An article in The Hechinger Report puzzles over the mysterious decline of graduation rates in New York, after five years of Common Core.


A student in a high school just outside of New York City. Jackie Mader/The Hechinger Report
Back in 2013, when New York was one of the first states in the nation to adopt Common Core standards and administer tougher tests, children’s test scores initially plummeted. Then, as teachers had time to develop lesson plans and adjust to new curricula, student performance began to improve. A similar pattern seemed to be emerging among the state’s high school students, who are required to pass a series of exams, called Regents, to earn a diploma. After an initial drop in pass rates among eighth and ninth graders on a Common Core algebra exam in 2014-15, scores improved.

But now, after five years of high schools teaching to the Common Core standards (now slightly revamped and called Next Generation Learning Standards in New York), there’s a sudden spike in the high-school failure rate. More than 13,000 more students failed the algebra Regents exam in the most recent 2017-18 school year compared to the previous year, pushing the failure rate up from 25 percent to 30 percent, according to a December 2018 report by education policy consultant David Rubel. In the English Language Arts or reading exam, the number of failing students grew by more than 12,000 students, increasing the failure rate from 16 percent to 21 percent.
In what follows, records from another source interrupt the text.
Genes annotated directly: involved in, IBA; IEA (111):
- Or1q1 (olfactory receptor family 1 subfamily Q member 1)
- Or7e171b (olfactory receptor family 7 subfamily E member 171B)
- Or7g18 (olfactory receptor family 7 subfamily G member 18)
- Or1f32 (olfactory receptor family 1 subfamily F member 32)
- Or1ad6 (olfactory receptor family 1 subfamily AD member 6)
- Or1e27b (olfactory receptor family 1 subfamily E member 27B)
- Or1s2 (olfactory receptor family 1 subfamily S member 2)
- Olr36 (olfactory receptor 36)
- Or2at1 (olfactory receptor family 2 subfamily AT member 1)
- Or7g34 (olfactory receptor family 7 subfamily G member 34)
- Olr1471 (olfactory receptor 1471)
- Or1aa2 (olfactory receptor family 1 subfamily AA member 2)
- Or7g32 (olfactory receptor family 7 subfamily G member 32)
- Or7e177 (olfactory receptor family 7 subfamily E member 177)
- Or7g23e (olfactory receptor family 7 subfamily G member 23E)
- Or7g17 (olfactory receptor family 7 subfamily G member 17)
- Or1j10 (olfactory receptor family 1 subfamily J member 10)
- Or1ak2 (olfactory receptor family 1 subfamily AK member 2)
- Or7g41 (olfactory receptor family 7 subfamily G member 41)
- Or7g23c (olfactory receptor family 7 subfamily G member 23C)
- Or7a38b (olfactory receptor family 7 subfamily A member 38B)
- Or7e173b (olfactory receptor family 7 subfamily E member 173B)
- Or7e173d (olfactory receptor family 7 subfamily E member 173D)
- Or1e16 (olfactory receptor family 1 subfamily E member 16)
- Or7a38d (olfactory receptor family 7 subfamily A member 38D)
- Or7e178 (olfactory receptor, family 7, subfamily E, member 178)
- Or1f19f (olfactory receptor family 1 subfamily F member 19F)
- Or7g23b (olfactory receptor family 7 subfamily G member 23B)
- Or1l4 (olfactory receptor family 1 subfamily L member 4)
- Or3a1f (olfactory receptor family 3 subfamily A member 1F)
- Or7c19 (olfactory receptor family 7 subfamily C member 19)
- Or7g22 (olfactory receptor family 7 subfamily G member 22)
- Or1o2b (olfactory receptor family 1 subfamily O member 2B)
- Or7g33 (olfactory receptor family 7 subfamily G member 33)
- Or7g12 (olfactory receptor family 7 subfamily G member 12)
- Or1e35b (olfactory receptor family 1 subfamily E member 35B)
- ENSRNOG00000067327
- Or7e176b (olfactory receptor family 7 subfamily E member 176B)
- Or1o1 (olfactory receptor family 1 subfamily O member 1)
- Or7e173 (olfactory receptor family 7 subfamily E member 173)
- Or7g21 (olfactory receptor family 7 subfamily G member 21)
- Or1e34 (olfactory receptor family 1 subfamily E member 34)
- Or1j14 (olfactory receptor family 1 subfamily J member 14)
- Or8s8 (olfactory receptor family 8 subfamily S member 8)
- LOC100912028 (olfactory receptor 19-like)
- Or1e25 (olfactory receptor family 1 subfamily E member 25)
- Or7g25c (olfactory receptor family 7 subfamily G member 25C)
- Or7e176 (olfactory receptor family 7 subfamily E member 176)
- Or1f27 (olfactory receptor family 1 subfamily F member 27)
- Or1e1fl1 (olfactory receptor family 1 subfamily E member 1F like 1)
- Or1e35 (olfactory receptor family 1 subfamily E member 35)
- Olr1191 (olfactory receptor 1191)
- Or1e26b (olfactory receptor family 1 subfamily E member 26B)
- Or7g23 (olfactory receptor family 7 subfamily G member 23)
- Or3a1e (olfactory receptor family 3 subfamily A member 1E)
- Or7g89 (olfactory receptor family 7 subfamily G member 89)
- Or7e171d (olfactory receptor family 7 subfamily E member 171D)
- Or1j12 (olfactory receptor family 1 subfamily J member 12)
- Or7e169c (olfactory receptor family 7 subfamily E member 169C)
- Or1ad1 (olfactory receptor family 1 subfamily AD member 1)
- Or1x2d (olfactory receptor family 1 subfamily X member 2D)
- Or1f28 (olfactory receptor family 1 subfamily F member 28)
- Or1l8 (olfactory receptor family 1 subfamily L member 8)
- Or1j13b (olfactory receptor family 1 subfamily J member 13B)
- Or1o11c (olfactory receptor family 1 subfamily O member 11C)
- Or1j12b (olfactory receptor family 1 subfamily J member 12B)
- Olr1177 (olfactory receptor 1177)
- Or1e27 (olfactory receptor family 1 subfamily E member 27)
- Or1e20b (olfactory receptor family 1 subfamily E member 20B)
- Or7d10 (olfactory receptor family 7 subfamily D member 10)
- Or1x2b (olfactory receptor family 1 subfamily X member 2B)
- Or1x2 (olfactory receptor family 1 subfamily X member 2)
- Or1o11 (olfactory receptor family 1 subfamily O member 11)
- Or7g26b (olfactory receptor family 7 subfamily G member 26B)
- Tab1 (TGF-beta activated kinase 1/MAP3K7 binding protein 1)
- Or7a41 (olfactory receptor family 7 subfamily A member 41)
- Gab2 (GRB2-associated binding protein 2)
- Or1j20 (olfactory receptor family 1 subfamily J member 20)
- Or1f21c (olfactory receptor family 1 subfamily F member 21C)
- Or1e1e (olfactory receptor family 1 subfamily E member 1E)
- Or1ad5 (olfactory receptor family 1 subfamily AD member 5)
- Or1d2 (olfactory receptor family 1 subfamily D member 2)
- Or7g16 (olfactory receptor family 7 subfamily G member 16)
- Or1j1 (olfactory receptor family 1 subfamily J member 1)
- Olr1520 (olfactory receptor 1520)
- LOC120094362 (olfactory receptor 18-like)
- Or1e1d (olfactory receptor family 1 subfamily E member 1D)
- Or1a1b (olfactory receptor family 1 subfamily A member 1B)
- Or7h7b (olfactory receptor family 7 subfamily H member 7B)
- Or7d12 (olfactory receptor family 7 subfamily D member 12)
- Or1f20e (olfactory receptor family 1 subfamily F member 20E)
- Or1o2e (olfactory receptor family 1 subfamily O member 2E)
- Olr35 (olfactory receptor 35)
- Or7g24 (olfactory receptor family 7 subfamily G member 24)
- Or1f19e (olfactory receptor family 1 subfamily F member 19E)
- Or1n2 (olfactory receptor family 1 subfamily N member 2)
- Or1j13c (olfactory receptor family 1 subfamily J member 13C)
- Or8s16 (olfactory receptor family 8 subfamily S member 16)
- Or1x2c (olfactory receptor family 1 subfamily O member 2C)
- Or11m3 (olfactory receptor family 11 subfamily M member 3)
- Or1f31 (olfactory receptor family 1 subfamily F member 31)
- Or7e171 (olfactory receptor family 7 subfamily E member 171)
- Or7g31 (olfactory receptor family 7 subfamily G member 31)
- Or8s2 (olfactory receptor family 8 subfamily S member 2)
- Or7g26 (olfactory receptor family 7 subfamily G member 26)
- Or7a38e (olfactory receptor family 7 subfamily A member 38E)
- Or1o2 (olfactory receptor family 1 subfamily O member 2)
- Or7g34b (olfactory receptor family 7 subfamily G member 34B)
- Or7g29 (olfactory receptor family 7 subfamily G member 29)
- Or7h7 (olfactory receptor family 7 subfamily H member 7)
- Or8s10 (olfactory receptor family 8 subfamily S member 10)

“It’s odd that there would be a decline at this point,” said Morgan Polikoff, a professor at the University of Southern California’s school of education and an expert in assessments. “Most often the trend is that a new exam is implemented, there’s a ‘dip’ in performance. I don’t like calling it a dip because it’s a different test so it’s not really comparable. And then scores gradually increase over time.”

A puzzle indeed. It can’t possibly be anything wrong with Common Core or the Tests. It must be the kids. Too many ELLs.

Or there’s always this hope:

Low-achieving children who are exposed to Common Core instruction from the start in kindergarten may test better in high school in the years to come. Perhaps this problem will be a transitional one that will work itself through the system in the next five years.